Each line of the listing must be set down exactly as it stands.

Segment Start: Exercise materials

[References]
  Chiesa S et al. Coordination of activating and inhibitory signals in natural killer cells. Mol Immunol 42:477-84 (2005) doi:10.1016/j.molimm.2004.07.030
  Maghazachi AA. Insights into seven and single transmembrane-spanning domain receptors and their signaling pathways in human natural killer cells. Pharmacol Rev 57:339-57 (2005) doi:10.1124/pr.57.3.5
  Vivier E et al. Natural killer cell signaling pathways. Science 306:1517-9 (2004) doi:10.1126/science.1103478
  Colucci F et al. Natural killer cell activation in mice and men: different triggers for similar weapons? Nat Immunol 3:807-13 (2002) doi:10.1038/ni0902-807
  Perussia B. Signaling for cytotoxicity. Nat Immunol 1:372-4 (2000) doi:10.1038/80808
  Smyth MJ et al. Activation of NK cell cytotoxicity. Mol Immunol 42:501-10 (2005) doi:10.1016/j.molimm.2004.07.034
  Djeu JY et al. A view to a kill: signals triggering cytotoxicity. Clin Cancer Res 8:636-40 (2002)
  Smyth MJ et al. Nature's TRAIL--on a path to cancer immunotherapy. Immunity 18:1-6 (2003) doi:10.1016/S1074-7613(02)00502-2
  Colonna M. Fine-tuning NK cell responses: it's a family affair. Nat Immunol 6:961-2 (2005) doi:10.1038/ni1005-961
  Bonnema JD and Leibson PJ. Signal transduction during NK cell activation. Chem Immunol 64:28-43 (1996) PMID:8942070
  Tassi I et al. Phospholipase C-gamma 2 is a critical signaling mediator for murine NK cell activating receptors. J Immunol 175:749-54 (2005) doi:10.4049/jimmunol.175.2.749
  Rao A et al. Transcription factors of the NFAT family: regulation and function. Annu Rev Immunol 15:707-47 (1997) PMID:9143705
  Wu J and Lanier LL. Natural killer cells and cancer. Adv Cancer Res 90:127-56 (2003) doi:10.1016/S0065-230X(03)90004-2
  Cerwenka A and Lanier LL. Natural killer cells, viruses and cancer. Nat Rev Immunol 1:41-9 (2001) doi:10.1038/35095564
  Blott EJ and Griffiths GM. Secretory lysosomes. Nat Rev Mol Cell Biol 3:122-31 (2002) doi:10.1038/nrm732
  Lieberman J. The ABCs of granule-mediated cytotoxicity: new weapons in the arsenal. Nat Rev Immunol 3:361-70 (2003) doi:10.1038/nri1083
  Lord SJ et al. Granzyme B: a natural born killer. Immunol Rev 193:31-8 (2003) doi:10.1034/j.1600-065X.2003.00044.x
  Liu D et al. Rapid biogenesis and sensitization of secretory lysosomes in NK cells mediated by target-cell recognition. Proc Natl Acad Sci U S A 102:123-7 (2005) doi:10.1073/pnas.0405737102
  Trotta R et al. Dependence of both spontaneous and antibody-dependent, granule exocytosis-mediated NK cell cytotoxicity on extracellular signal-regulated kinases. J Immunol 161:6648-56 (1998) PMID:9862693
  Jevremovic D et al. Regulation of NK cell-mediated cytotoxicity by the adaptor protein 3BP2. J Immunol 166:7219-28 (2001) doi:10.4049/jimmunol.166.12.7219
  PubMed ids linked to this entry: 11062493, 11390470, 11836514, 11895890, 11905813, 12205470, 12530970, 12752668, 12766758, 14710949, 15567854, 15607802, 15607806, 15618404, 16002670, 16109839, 16177799, 9862693, 8942070, 9143705
A human gene variant entry

Variations
mutation L702H; ClinVar: 219296; dbSNP: rs864622007; COSM: 238553
mutation H875Y; ClinVar: 9834; dbSNP: rs13785281; COSM: 238555
mutation T878A; ClinVar: 9381; dbSNP: rs137852578; COSM: 236693
mutation P893S; COSM: 5563016
mutation Q903H; COSM: 5564006

Networks
Nuclear receptor signaling (cancer) (nt06227)
Prostate cancer (nt06272)

Diseases
Prostate cancer (H00024)

Name of this variant: AR mutation
KEGG variant 367v2, Homo sapiens
Type: 
Gene: AR  androgen receptor

References
Beltran H et al. Targeted next-generation sequencing of advanced prostate cancer identifies potential therapeutic targets and disease heterogeneity. Eur Urol 63:920-6 (2013) doi:10.1016/j.eururo.2012.08.053
Robinson D et al. Integrative clinical genomics of advanced prostate cancer. Cell 161:1215-28 (2015) doi:10.1016/j.cell.2015.05.001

Segment End: Exercise materials

## Solution for this exercise
[References]
  Chiesa S et al. Coordination of activating and inhibitory signals in natural killer cells. Mol Immunol 42:477-84 (2005) doi:10.1016/j.molimm.2004.07.030
  Maghazachi AA. Insights into seven and single transmembrane-spanning domain receptors and their signaling pathways in human natural killer cells. Pharmacol Rev 57:339-57 (2005) doi:10.1124/pr.57.3.5
  Vivier E et al. Natural killer cell signaling pathways. Science 306:1517-9 (2004) doi:10.1126/science.1103478
  Colucci F et al. Natural killer cell activation in mice and men: different triggers for similar weapons? Nat Immunol 3:807-13 (2002) doi:10.1038/ni0902-807
  Perussia B. Signaling for cytotoxicity. Nat Immunol 1:372-4 (2000) doi:10.1038/80808
  Smyth MJ et al. Activation of NK cell cytotoxicity. Mol Immunol 42:501-10 (2005) doi:10.1016/j.molimm.2004.07.034
  Djeu JY et al. A view to a kill: signals triggering cytotoxicity. Clin Cancer Res 8:636-40 (2002)
  Smyth MJ et al. Nature's TRAIL--on a path to cancer immunotherapy. Immunity 18:1-6 (2003) doi:10.1016/S1074-7613(02)00502-2
  Colonna M. Fine-tuning NK cell responses: it's a family affair. Nat Immunol 6:961-2 (2005) doi:10.1038/ni1005-961
  Bonnema JD and Leibson PJ. Signal transduction during NK cell activation. Chem Immunol 64:28-43 (1996) PMID:8942070
  Tassi I et al. Phospholipase C-gamma 2 is a critical signaling mediator for murine NK cell activating receptors. J Immunol 175:749-54 (2005) doi:10.4049/jimmunol.175.2.749
  Rao A et al. Transcription factors of the NFAT family: regulation and function. Annu Rev Immunol 15:707-47 (1997) PMID:9143705
  Wu J and Lanier LL. Natural killer cells and cancer. Adv Cancer Res 90:127-56 (2003) doi:10.1016/S0065-230X(03)90004-2
  Cerwenka A and Lanier LL. Natural killer cells, viruses and cancer. Nat Rev Immunol 1:41-9 (2001) doi:10.1038/35095564
  Blott EJ and Griffiths GM. Secretory lysosomes. Nat Rev Mol Cell Biol 3:122-31 (2002) doi:10.1038/nrm732
  Lieberman J. The ABCs of granule-mediated cytotoxicity: new weapons in the arsenal. Nat Rev Immunol 3:361-70 (2003) doi:10.1038/nri1083
  Lord SJ et al. Granzyme B: a natural born killer. Immunol Rev 193:31-8 (2003) doi:10.1034/j.1600-065X.2003.00044.x
  Liu D et al. Rapid biogenesis and sensitization of secretory lysosomes in NK cells mediated by target-cell recognition. Proc Natl Acad Sci U S A 102:123-7 (2005) doi:10.1073/pnas.0405737102
  Trotta R et al. Dependence of both spontaneous and antibody-dependent, granule exocytosis-mediated NK cell cytotoxicity on extracellular signal-regulated kinases. J Immunol 161:6648-56 (1998) PMID:9862693
  Jevremovic D et al. Regulation of NK cell-mediated cytotoxicity by the adaptor protein 3BP2. J Immunol 166:7219-28 (2001) doi:10.4049/jimmunol.166.12.7219
  PubMed ids linked to this entry: 11062493, 11390470, 11836514, 11895890, 11905813, 12205470, 12530970, 12752668, 12766758, 14710949, 15567854, 15607802, 15607806, 15618404, 16002670, 16109839, 16177799, 9862693, 8942070, 9143705
A human gene variant entry

Variations
mutation L702H; ClinVar: 219296; dbSNP: rs864622007; COSM: 238553
mutation H875Y; ClinVar: 9834; dbSNP: rs13785281; COSM: 238555
mutation T878A; ClinVar: 9381; dbSNP: rs137852578; COSM: 236693
mutation P893S; COSM: 5563016
mutation Q903H; COSM: 5564006

Networks
Nuclear receptor signaling (cancer) (nt06227)
Prostate cancer (nt06272)

Diseases
Prostate cancer (H00024)

Name of this variant: AR mutation
KEGG variant 367v2, Homo sapiens
Type: 
Gene: AR  androgen receptor

References
Beltran H et al. Targeted next-generation sequencing of advanced prostate cancer identifies potential therapeutic targets and disease heterogeneity. Eur Urol 63:920-6 (2013) doi:10.1016/j.eururo.2012.08.053
Robinson D et al. Integrative clinical genomics of advanced prostate cancer. Cell 161:1215-28 (2015) doi:10.1016/j.cell.2015.05.001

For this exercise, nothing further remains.